バルセロナアトランタ五輪で活躍したマラソンランナー、有森裕子さんの話を聞く機会があった=写真=。きのう岡山市で催された第59回新聞大会でのランチタイム。有森さんは地元岡山の出身で、ゲストスピーカーとしてやって来た。演題は「よろこびを力に…」。
有森さんと言えば、マラソンでの話題もさることながら、その後、米国人男性との結婚をめぐって週刊誌などでさんざんゴシップ記事を書かれた過去がある。この日は新聞関係者の集まりとはいえ、同じマスコミ業界だ。よくスピーチを引き受けてくれたものだと思いながら、耳を傾けた。
演壇に立った有森さんは、いきなり今年の新聞週間標語「あの記事が わたしを変えた 未来を決めた」を指さして「まさに私はこの通りでした」と切り出した。やっぱり、あのゴシップ騒ぎのことかと思ったら、全く正反対の話だった。
有森さんが子どものころ、お父さんは家族新聞をつくり、家族や親類などに配っていた。ある号で有森さんが陸上競技を始めたことをその新聞のトップ記事に書いてくれた。それが標語にある「あの記事」になったという。
「たとえ家族だけの新聞でもものすごくうれしかった」。その後、地方大会などで好成績をあげて地元紙に自分の名前と記録が載るようになると、有森さんはその数行の記事を切り抜いてノートに張り続けた。記事の横には当日の感想や反省も書き込み、自分を励ます糧にしたそうだ。

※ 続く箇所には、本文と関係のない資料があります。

## Fatty acid biosynthesis, elongation (module M00083, complete in this genome)
Step 1: Acetyl-[acyl-carrier protein] + Malonyl-[acyl-carrier protein] => Acetoacetyl-[acp]. Acetyl-[acyl-carrier protein] + Malonyl-[acyl-carrier protein] <=> Acetoacetyl-[acp] + CO2 + Acyl-carrier protein (R04355, EC 2.3.1.41). Catalysed by 3-oxoacyl-[acyl-carrier-protein] synthase I: fabB (TOL5_07720).
Step 2: Acetoacetyl-[acp] <=> (3R)-3-Hydroxybutanoyl-[acyl-carrier protein]. (3R)-3-Hydroxybutanoyl-[acyl-carrier protein] + NADP+ <=> Acetoacetyl-[acp] + NADPH + H+ (R04533, EC 1.1.1.100). Catalysed by 3-oxoacyl-[acyl-carrier protein] reductase: TOL5_17550.
Step 3: (3R)-3-Hydroxybutanoyl-[acyl-carrier protein] <=> But-2-enoyl-[acyl-carrier protein]. (3R)-3-Hydroxybutanoyl-[acyl-carrier protein] <=> But-2-enoyl-[acyl-carrier protein] + H2O (R04428, EC 4.2.1.59). Catalysed by 3-hydroxyacyl-[acyl-carrier-protein] dehydratase: fabZ (TOL5_18600).
Step 4: But-2-enoyl-[acyl-carrier protein] <=> Butyryl-[acp]. Butyryl-[acp] + NAD+ <=> But-2-enoyl-[acyl-carrier protein] + NADH + H+ (R04429, EC 1.3.1.9). Catalysed by enoyl-[acyl-carrier protein] reductase I: fabI (TOL5_36940). Alternatively: Butyryl-[acp] + NADP+ <=> But-2-enoyl-[acyl-carrier protein] + NADPH + H+ (R04430, EC 1.3.1.10). Catalysed by enoyl-[acyl-carrier protein] reductase I: fabI.
Step 5: Butyryl-[acp] + Malonyl-[acyl-carrier protein] => 3-Oxohexanoyl-[acp]. Butyryl-[acp] + Malonyl-[acyl-carrier protein] <=> 3-Oxohexanoyl-[acp] + CO2 + Acyl-carrier protein (R04952, EC 2.3.1.41). Catalysed by 3-oxoacyl-[acyl-carrier-protein] synthase I: fabB.
Step 6: 3-Oxohexanoyl-[acp] <=> (3R)-3-Hydroxyhexanoyl-[acyl-carrier protein]. (3R)-3-Hydroxyhexanoyl-[acyl-carrier protein] + NADP+ <=> 3-Oxohexanoyl-[acp] + NADPH + H+ (R04953, EC 1.1.1.100). Catalysed by 3-oxoacyl-[acyl-carrier protein] reductase: TOL5_17550.
Step 7: (3R)-3-Hydroxyhexanoyl-[acyl-carrier protein] <=> trans-Hex-2-enoyl-[acp]. (3R)-3-Hydroxyhexanoyl-[acyl-carrier protein] <=> trans-Hex-2-enoyl-[acp] + H2O (R04954, EC 4.2.1.59). Catalysed by 3-hydroxyacyl-[acyl-carrier-protein] dehydratase: fabZ.
Step 8: trans-Hex-2-enoyl-[acp] <=> Hexanoyl-[acp]. Hexanoyl-[acp] + NAD+ <=> trans-Hex-2-enoyl-[acp] + NADH + H+ (R04955, EC 1.3.1.9). Catalysed by enoyl-[acyl-carrier protein] reductase I: fabI. Alternatively: Hexanoyl-[acp] + NADP+ <=> trans-Hex-2-enoyl-[acp] + NADPH + H+ (R04956, EC 1.3.1.10). Catalysed by enoyl-[acyl-carrier protein] reductase I: fabI.
Step 9: Hexanoyl-[acp] + Malonyl-[acyl-carrier protein] => 3-Oxooctanoyl-[acp]. Hexanoyl-[acp] + Malonyl-[acyl-carrier protein] <=> 3-Oxooctanoyl-[acp] + CO2 + Acyl-carrier protein (R04957, EC 2.3.1.41). Catalysed by 3-oxoacyl-[acyl-carrier-protein] synthase I: fabB.
Step 10: 3-Oxooctanoyl-[acp] <=> (3R)-3-Hydroxyoctanoyl-[acyl-carrier protein]. (3R)-3-Hydroxyoctanoyl-[acyl-carrier protein] + NADP+ <=> 3-Oxooctanoyl-[acp] + NADPH + H+ (R04536, EC 1.1.1.100). Catalysed by 3-oxoacyl-[acyl-carrier protein] reductase: TOL5_17550.
Step 11: (3R)-3-Hydroxyoctanoyl-[acyl-carrier protein] <=> trans-Oct-2-enoyl-[acp]. (3R)-3-Hydroxyoctanoyl-[acyl-carrier protein] <=> trans-Oct-2-enoyl-[acp] + H2O (R04537, EC 4.2.1.59). Catalysed by 3-hydroxyacyl-[acyl-carrier-protein] dehydratase: fabZ.
Step 12: trans-Oct-2-enoyl-[acp] <=> Octanoyl-[acp]. Octanoyl-[acp] + NAD+ <=> trans-Oct-2-enoyl-[acp] + NADH + H+ (R04958, EC 1.3.1.9). Catalysed by enoyl-[acyl-carrier protein] reductase I: fabI. Alternatively: Octanoyl-[acp] + NADP+ <=> trans-Oct-2-enoyl-[acp] + NADPH + H+ (R04959, EC 1.3.1.10). Catalysed by enoyl-[acyl-carrier protein] reductase I: fabI.
Step 13: Octanoyl-[acp] + Malonyl-[acyl-carrier protein] => 3-Oxodecanoyl-[acp]. Octanoyl-[acp] + Malonyl-[acyl-carrier protein] <=> 3-Oxodecanoyl-[acp] + CO2 + Acyl-carrier protein (R04960, EC 2.3.1.41). Catalysed by 3-oxoacyl-[acyl-carrier-protein] synthase I: fabB.
Step 14: 3-Oxodecanoyl-[acp] <=> (3R)-3-Hydroxydecanoyl-[acyl-carrier protein]. (3R)-3-Hydroxydecanoyl-[acyl-carrier protein] + NADP+ <=> 3-Oxodecanoyl-[acp] + NADPH (R04534, EC 1.1.1.100). Catalysed by 3-oxoacyl-[acyl-carrier protein] reductase: TOL5_17550.
Step 15: (3R)-3-Hydroxydecanoyl-[acyl-carrier protein] <=> trans-Dec-2-enoyl-[acp]. (3R)-3-Hydroxydecanoyl-[acyl-carrier protein] <=> trans-Dec-2-enoyl-[acp] + H2O (R04535, EC 4.2.1.59). Catalysed by 3-hydroxyacyl-[acyl-carrier-protein] dehydratase: fabZ.
Step 16: trans-Dec-2-enoyl-[acp] <=> Decanoyl-[acp]. Decanoyl-[acp] + NAD+ <=> trans-Dec-2-enoyl-[acp] + NADH + H+ (R04961, EC 1.3.1.9). Catalysed by enoyl-[acyl-carrier protein] reductase I: fabI. Alternatively: Decanoyl-[acp] + NADP+ <=> trans-Dec-2-enoyl-[acp] + NADPH + H+ (R04962, EC 1.3.1.10). Catalysed by enoyl-[acyl-carrier protein] reductase I: fabI.
Step 17: Decanoyl-[acp] + Malonyl-[acyl-carrier protein] => 3-Oxododecanoyl-[acp]. Decanoyl-[acp] + Malonyl-[acyl-carrier protein] <=> 3-Oxododecanoyl-[acp] + CO2 + Acyl-carrier protein (R04963, EC 2.3.1.41). Catalysed by 3-oxoacyl-[acyl-carrier-protein] synthase I: fabB.
Step 18: 3-Oxododecanoyl-[acp] <=> (3R)-3-Hydroxydodecanoyl-[acyl-carrier protein]. (3R)-3-Hydroxydodecanoyl-[acyl-carrier protein] + NADP+ <=> 3-Oxododecanoyl-[acp] + NADPH + H+ (R04964, EC 1.1.1.100). Catalysed by 3-oxoacyl-[acyl-carrier protein] reductase: TOL5_17550.
Step 19: (3R)-3-Hydroxydodecanoyl-[acyl-carrier protein] <=> trans-Dodec-2-enoyl-[acp]. (3R)-3-Hydroxydodecanoyl-[acyl-carrier protein] <=> trans-Dodec-2-enoyl-[acp] + H2O (R04965, EC 4.2.1.59). Catalysed by 3-hydroxyacyl-[acyl-carrier-protein] dehydratase: fabZ.
Step 20: trans-Dodec-2-enoyl-[acp] <=> Dodecanoyl-[acyl-carrier protein]. Dodecanoyl-[acyl-carrier protein] + NAD+ <=> trans-Dodec-2-enoyl-[acp] + NADH + H+ (R04724, EC 1.3.1.9). Catalysed by enoyl-[acyl-carrier protein] reductase I: fabI. Alternatively: Dodecanoyl-[acyl-carrier protein] + NADP+ <=> trans-Dodec-2-enoyl-[acp] + NADPH + H+ (R04725, EC 1.3.1.10). Catalysed by enoyl-[acyl-carrier protein] reductase I: fabI.
Step 21: Dodecanoyl-[acyl-carrier protein] + Malonyl-[acyl-carrier protein] => 3-Oxotetradecanoyl-[acp]. Dodecanoyl-[acyl-carrier protein] + Malonyl-[acyl-carrier protein] <=> 3-Oxotetradecanoyl-[acp] + CO2 + Acyl-carrier protein (R04726, EC 2.3.1.41). Catalysed by 3-oxoacyl-[acyl-carrier-protein] synthase I: fabB.
Step 22: 3-Oxotetradecanoyl-[acp] <=> (3R)-3-Hydroxytetradecanoyl-[acyl-carrier protein]. (3R)-3-Hydroxytetradecanoyl-[acyl-carrier protein] + NADP+ <=> 3-Oxotetradecanoyl-[acp] + NADPH + H+ (R04566, EC 1.1.1.100). Catalysed by 3-oxoacyl-[acyl-carrier protein] reductase: TOL5_17550.
Step 23: (3R)-3-Hydroxytetradecanoyl-[acyl-carrier protein] <=> trans-Tetradec-2-enoyl-[acp]. (3R)-3-Hydroxytetradecanoyl-[acyl-carrier protein] <=> trans-Tetradec-2-enoyl-[acp] + H2O (R04568, EC 4.2.1.59). Catalysed by 3-hydroxyacyl-[acyl-carrier-protein] dehydratase: fabZ.
Step 24: trans-Tetradec-2-enoyl-[acp] <=> Tetradecanoyl-[acp]. Tetradecanoyl-[acp] + NAD+ <=> trans-Tetradec-2-enoyl-[acp] + NADH + H+ (R04966, EC 1.3.1.9). Catalysed by enoyl-[acyl-carrier protein] reductase I: fabI. Alternatively: Tetradecanoyl-[acp] + NADP+ <=> trans-Tetradec-2-enoyl-[acp] + NADPH + H+ (R04967, EC 1.3.1.10). Catalysed by enoyl-[acyl-carrier protein] reductase I: fabI.
Step 25: Tetradecanoyl-[acp] + Malonyl-[acyl-carrier protein] => 3-Oxohexadecanoyl-[acp]. Tetradecanoyl-[acp] + Malonyl-[acyl-carrier protein] <=> 3-Oxohexadecanoyl-[acp] + CO2 + Acyl-carrier protein (R04968, EC 2.3.1.41). Catalysed by 3-oxoacyl-[acyl-carrier-protein] synthase I: fabB.
Step 26: 3-Oxohexadecanoyl-[acp] <=> (3R)-3-Hydroxypalmitoyl-[acyl-carrier protein]. (3R)-3-Hydroxypalmitoyl-[acyl-carrier protein] + NADP+ <=> 3-Oxohexadecanoyl-[acp] + NADPH + H+ (R04543, EC 1.1.1.100). Catalysed by 3-oxoacyl-[acyl-carrier protein] reductase: TOL5_17550.
Step 27: (3R)-3-Hydroxypalmitoyl-[acyl-carrier protein] <=> trans-Hexadec-2-enoyl-[acp]. (3R)-3-Hydroxypalmitoyl-[acyl-carrier protein] <=> trans-Hexadec-2-enoyl-[acp] + H2O (R04544, EC 4.2.1.59). Catalysed by 3-hydroxyacyl-[acyl-carrier-protein] dehydratase: fabZ.
Step 28: trans-Hexadec-2-enoyl-[acp] <=> Hexadecanoyl-[acp]. Hexadecanoyl-[acp] + NAD+ <=> trans-Hexadec-2-enoyl-[acp] + NADH + H+ (R04969, EC 1.3.1.9). Catalysed by enoyl-[acyl-carrier protein] reductase I: fabI. Alternatively: Hexadecanoyl-[acp] + NADP+ <=> trans-Hexadec-2-enoyl-[acp] + NADPH + H+ (R04970, EC 1.3.1.10). Catalysed by enoyl-[acyl-carrier protein] reductase I: fabI.
Ubiquinone biosynthesis, prokaryotes, chorismate (+ polyprenyl-PP) => ubiquinol (module M00117, partly present):
(1) Chorismate <=> 4-Hydroxybenzoate. Reaction R01302. No gene of this genome is placed on this step.
(2) 4-Hydroxybenzoate + all-trans-Polyprenyl diphosphate <=> 4-Hydroxy-3-polyprenylbenzoate. all-trans-Polyprenyl diphosphate + 4-Hydroxybenzoate <=> 4-Hydroxy-3-polyprenylbenzoate + Diphosphate (R05000, EC 2.5.1.39). Catalysed by 4-hydroxybenzoate polyprenyltransferase: BMF35_a1403.
(3) 4-Hydroxy-3-polyprenylbenzoate <=> 2-Polyprenylphenol. Reaction R04985. No gene of this genome is placed on this step.
(4) 2-Polyprenylphenol <=> 2-Polyprenyl-6-hydroxyphenol. Reaction R08768. No gene of this genome is placed on this step.
(5) 2-Polyprenyl-6-hydroxyphenol <=> 2-Polyprenyl-6-methoxyphenol. 2-Polyprenyl-6-hydroxyphenol + S-Adenosyl-L-methionine <=> 2-Polyprenyl-6-methoxyphenol + S-Adenosyl-L-homocysteine (R08769, EC 2.1.1.222). Catalysed by 2-polyprenyl-6-hydroxyphenyl methylase / 3-demethylubiquinone-9 3-methyltransferase: BMF35_a0354.
(6) 2-Polyprenyl-6-methoxyphenol <=> 2-Methoxy-6-all-trans-polyprenyl-1,4-benzoquinol. 2-Polyprenyl-6-methoxyphenol + Oxygen <=> 2-Methoxy-6-all-trans-polyprenyl-1,4-benzoquinol + H2O (R12658, EC 1.14.13.-). Catalysed by 2-octaprenyl-6-methoxyphenol hydroxylase: BMF35_a1324.
(7) 2-Methoxy-6-all-trans-polyprenyl-1,4-benzoquinol <=> 5-Methoxy-2-methyl-3-(all-trans-polyprenyl)benzene-1,4-diol. S-Adenosyl-L-methionine + 2-Methoxy-6-all-trans-polyprenyl-1,4-benzoquinol <=> S-Adenosyl-L-homocysteine + 5-Methoxy-2-methyl-3-(all-trans-polyprenyl)benzene-1,4-diol (R09737, EC 2.1.1.201). Catalysed by demethylmenaquinone methyltransferase / 2-methoxy-6-polyprenyl-1,4-benzoquinol methylase: BMF35_b0004.
(8) 5-Methoxy-2-methyl-3-(all-trans-polyprenyl)benzene-1,4-diol <=> 3-Demethylubiquinol. 5-Methoxy-2-methyl-3-(all-trans-polyprenyl)benzene-1,4-diol + Reduced acceptor + Oxygen <=> 3-Demethylubiquinol + Acceptor + H2O (R12067, EC 1.14.99.60). Catalysed by 3-demethoxyubiquinol 3-hydroxylase: BMF35_a0731.
(9) 3-Demethylubiquinol <=> Ubiquinol. S-Adenosyl-L-methionine + 3-Demethylubiquinol <=> S-Adenosyl-L-homocysteine + Ubiquinol (R12657, EC 2.1.1.64). Catalysed by 2-polyprenyl-6-hydroxyphenyl methylase / 3-demethylubiquinone-9 3-methyltransferase: BMF35_a0354.

Siroheme biosynthesis, glutamyl-tRNA => siroheme (module M00846, partly present):
(1) L-Glutamyl-tRNA(Glu) <=> (S)-4-Amino-5-oxopentanoate. Reaction R04109. No gene of this genome is placed on this step.
(2) (S)-4-Amino-5-oxopentanoate <=> 5-Aminolevulinate. Reaction R02272. No gene of this genome is placed on this step.
(3) 5-Aminolevulinate <=> Porphobilinogen. Reaction R00036 (BMF35_a0708), as in step 4 of module M00121.
(4) Porphobilinogen <=> Hydroxymethylbilane. Reaction R00084 (BMF35_a1321), as in step 5 of module M00121.
(5) Hydroxymethylbilane <=> Uroporphyrinogen III. Reaction R03165 (BMF35_a1322), as in step 6 of module M00121.
(6) Uroporphyrinogen III <=> Precorrin 2. 2 S-Adenosyl-L-methionine + Uroporphyrinogen III <=> 2 S-Adenosyl-L-homocysteine + Precorrin 2 (R03194, EC 2.1.1.107). Catalysed by uroporphyrin-III C-methyltransferase / precorrin-2 dehydrogenase / sirohydrochlorin ferrochelatase: BMF35_a1356; uroporphyrin-III C-methyltransferase: BMF35_a0155.
(7) Precorrin 2 <=> Sirohydrochlorin. Precorrin 2 + NAD+ <=> Sirohydrochlorin + NADH + H+ (R03947, EC 1.3.1.76). Catalysed by uroporphyrin-III C-methyltransferase / precorrin-2 dehydrogenase / sirohydrochlorin ferrochelatase: BMF35_a1356.
(8) Sirohydrochlorin <=> Siroheme. Siroheme + 2 H+ <=> Fe2+ + Sirohydrochlorin (R02864, EC 4.99.1.4). Catalysed by uroporphyrin-III C-methyltransferase / precorrin-2 dehydrogenase / sirohydrochlorin ferrochelatase: BMF35_a1356.

NAD biosynthesis, tryptophan => quinolinate => NAD (module M00912, partly present):
(1) L-Tryptophan <=> L-Formylkynurenine. L-Tryptophan + Oxygen <=> L-Formylkynurenine (R00678, EC 1.13.11.11). Catalysed by tryptophan 2,3-dioxygenase: BMF35_a0856.
(2) L-Formylkynurenine <=> L-Kynurenine. L-Formylkynurenine + H2O <=> Formate + L-Kynurenine (R01959, EC 3.5.1.9). Catalysed by arylformamidase: BMF35_a1347.
(3) L-Kynurenine <=> 3-Hydroxy-L-kynurenine. Reaction R01960. No gene of this genome is placed on this step.
(4) 3-Hydroxy-L-kynurenine <=> 3-Hydroxyanthranilate. 3-Hydroxy-L-kynurenine + H2O <=> 3-Hydroxyanthranilate + L-Alanine (R02668, EC 3.7.1.3). Catalysed by kynureninase: BMF35_a0857.
(5) 3-Hydroxyanthranilate <=> 2-Amino-3-carboxymuconate semialdehyde. Reaction R02665. No gene of this genome is placed on this step.
(6) 2-Amino-3-carboxymuconate semialdehyde <=> Quinolinate. Quinolinate + H2O <=> 2-Amino-3-carboxymuconate semialdehyde (R04293). Non-enzymatic.
(7) Quinolinate <=> Nicotinate D-ribonucleotide. Reaction R03348 (BMF35_a0616), as in step 3 of module M00115.
(8) Nicotinate D-ribonucleotide <=> Deamino-NAD+. Reaction R03005 (BMF35_a0725), as in step 4 of module M00115.
(9) Deamino-NAD+ <=> NAD+. Reaction R00257 (BMF35_a1558), as in step 5 of module M00115.

Thiamine biosynthesis, prokaryotes, AIR (+ DXP/tyrosine) => TMP/TPP (module M00127, partly present):
(1) Sulfur-carrier protein <=> Adenylyl-[sulfur-carrier protein]. Reaction R07459. No gene of this genome is placed on this step.
(2) Adenylyl-[sulfur-carrier protein] <=> Thiocarboxy-[sulfur-carrier protein]. Reaction R07461. No gene of this genome is placed on this step.
(3) New starting compound: L-Tyrosine <=> Iminoglycine. Reaction R10246. No gene of this genome is placed on this step.
(4) 1-Deoxy-D-xylulose 5-phosphate + Iminoglycine + Thiocarboxy-[sulfur-carrier protein] <=> 2-[(2R,5Z)-2-Carboxy-4-methylthiazol-5(2H)-ylidene]ethyl phosphate. 1-Deoxy-D-xylulose 5-phosphate + Iminoglycine + Thiocarboxy-[sulfur-carrier protein] <=> 2-[(2R,5Z)-2-Carboxy-4-methylthiazol-5(2H)-ylidene]ethyl phosphate + Sulfur-carrier protein + 2 H2O (R10247, EC 2.8.1.10). Catalysed by thiazole synthase: BMF35_a0650.
(5) 2-[(2R,5Z)-2-Carboxy-4-methylthiazol-5(2H)-ylidene]ethyl phosphate <=> 2-(2-Carboxy-4-methylthiazol-5-yl)ethyl phosphate. Reaction R09977. No gene of this genome is placed on this step.
(6) New starting compound: Aminoimidazole ribotide <=> 4-Amino-2-methyl-5-(phosphooxymethyl)pyrimidine. Aminoimidazole ribotide + S-Adenosyl-L-methionine <=> 4-Amino-2-methyl-5-(phosphooxymethyl)pyrimidine + 5'-Deoxyadenosine + L-Methionine + Formate + CO (R03472, EC 4.1.99.17). Catalysed by phosphomethylpyrimidine synthase: BMF35_a1151.
(7) 4-Amino-2-methyl-5-(phosphooxymethyl)pyrimidine <=> 4-Amino-5-hydroxymethyl-2-methylpyrimidine diphosphate. ATP + 4-Amino-2-methyl-5-(phosphooxymethyl)pyrimidine <=> ADP + 4-Amino-5-hydroxymethyl-2-methylpyrimidine diphosphate (R04509, EC 2.7.4.7). Catalysed by hydroxymethylpyrimidine/phosphomethylpyrimidine kinase: BMF35_b0083.
(8) 4-Amino-5-hydroxymethyl-2-methylpyrimidine diphosphate + 2-(2-Carboxy-4-methylthiazol-5-yl)ethyl phosphate <=> Thiamin monophosphate. 4-Amino-5-hydroxymethyl-2-methylpyrimidine diphosphate + 2-(2-Carboxy-4-methylthiazol-5-yl)ethyl phosphate <=> Thiamin monophosphate + Diphosphate + CO2 (R10712, EC 2.5.1.3). Catalysed by thiamine-phosphate pyrophosphorylase: BMF35_a0437, BMF35_a1759.
(9) Thiamin monophosphate <=> Thiamin diphosphate. ATP + Thiamin monophosphate <=> ADP + Thiamin diphosphate (R00617, EC 2.7.4.16). Catalysed by thiamine-monophosphate kinase: BMF35_a2398.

例のゴシップ記事にも言及した。「私はあの記事で強くなれました」。強がりも嫌みも感じさせず、サラリと言ってのけた。「近ごろは勝ちさえすれば、記録さえよければ何を言っても、何をしても許されると勘違いしているアスリートが多い。私は人とのコミュニケーションの中で育てられたと思っています」。某大リーガーや某プロ野球優勝監督に聞かせたい言葉だったが、こうも付け加えた。「一度吐いた言葉は消えない、消せない。メディアもアスリートも共に成長し合える関係が大事だと思います」
強い人だと思った。アトランタのゴール後「自分で自分をほめたい」と言ったあの時の笑顔を思い出した。競技生活は、来年2月の東京マラソンで引退する予定という。
8年前からNPO法人を立ち上げ、戦火に脅やかされるカンボジア東チモールでマラソンを通じて希望や勇気を与える活動を続けている。その名も「ハート・オブ・ゴールド」。五輪で銀と銅のメダルを手にした有森さんが、世界の仲間と目指す「心の金メダル」だ。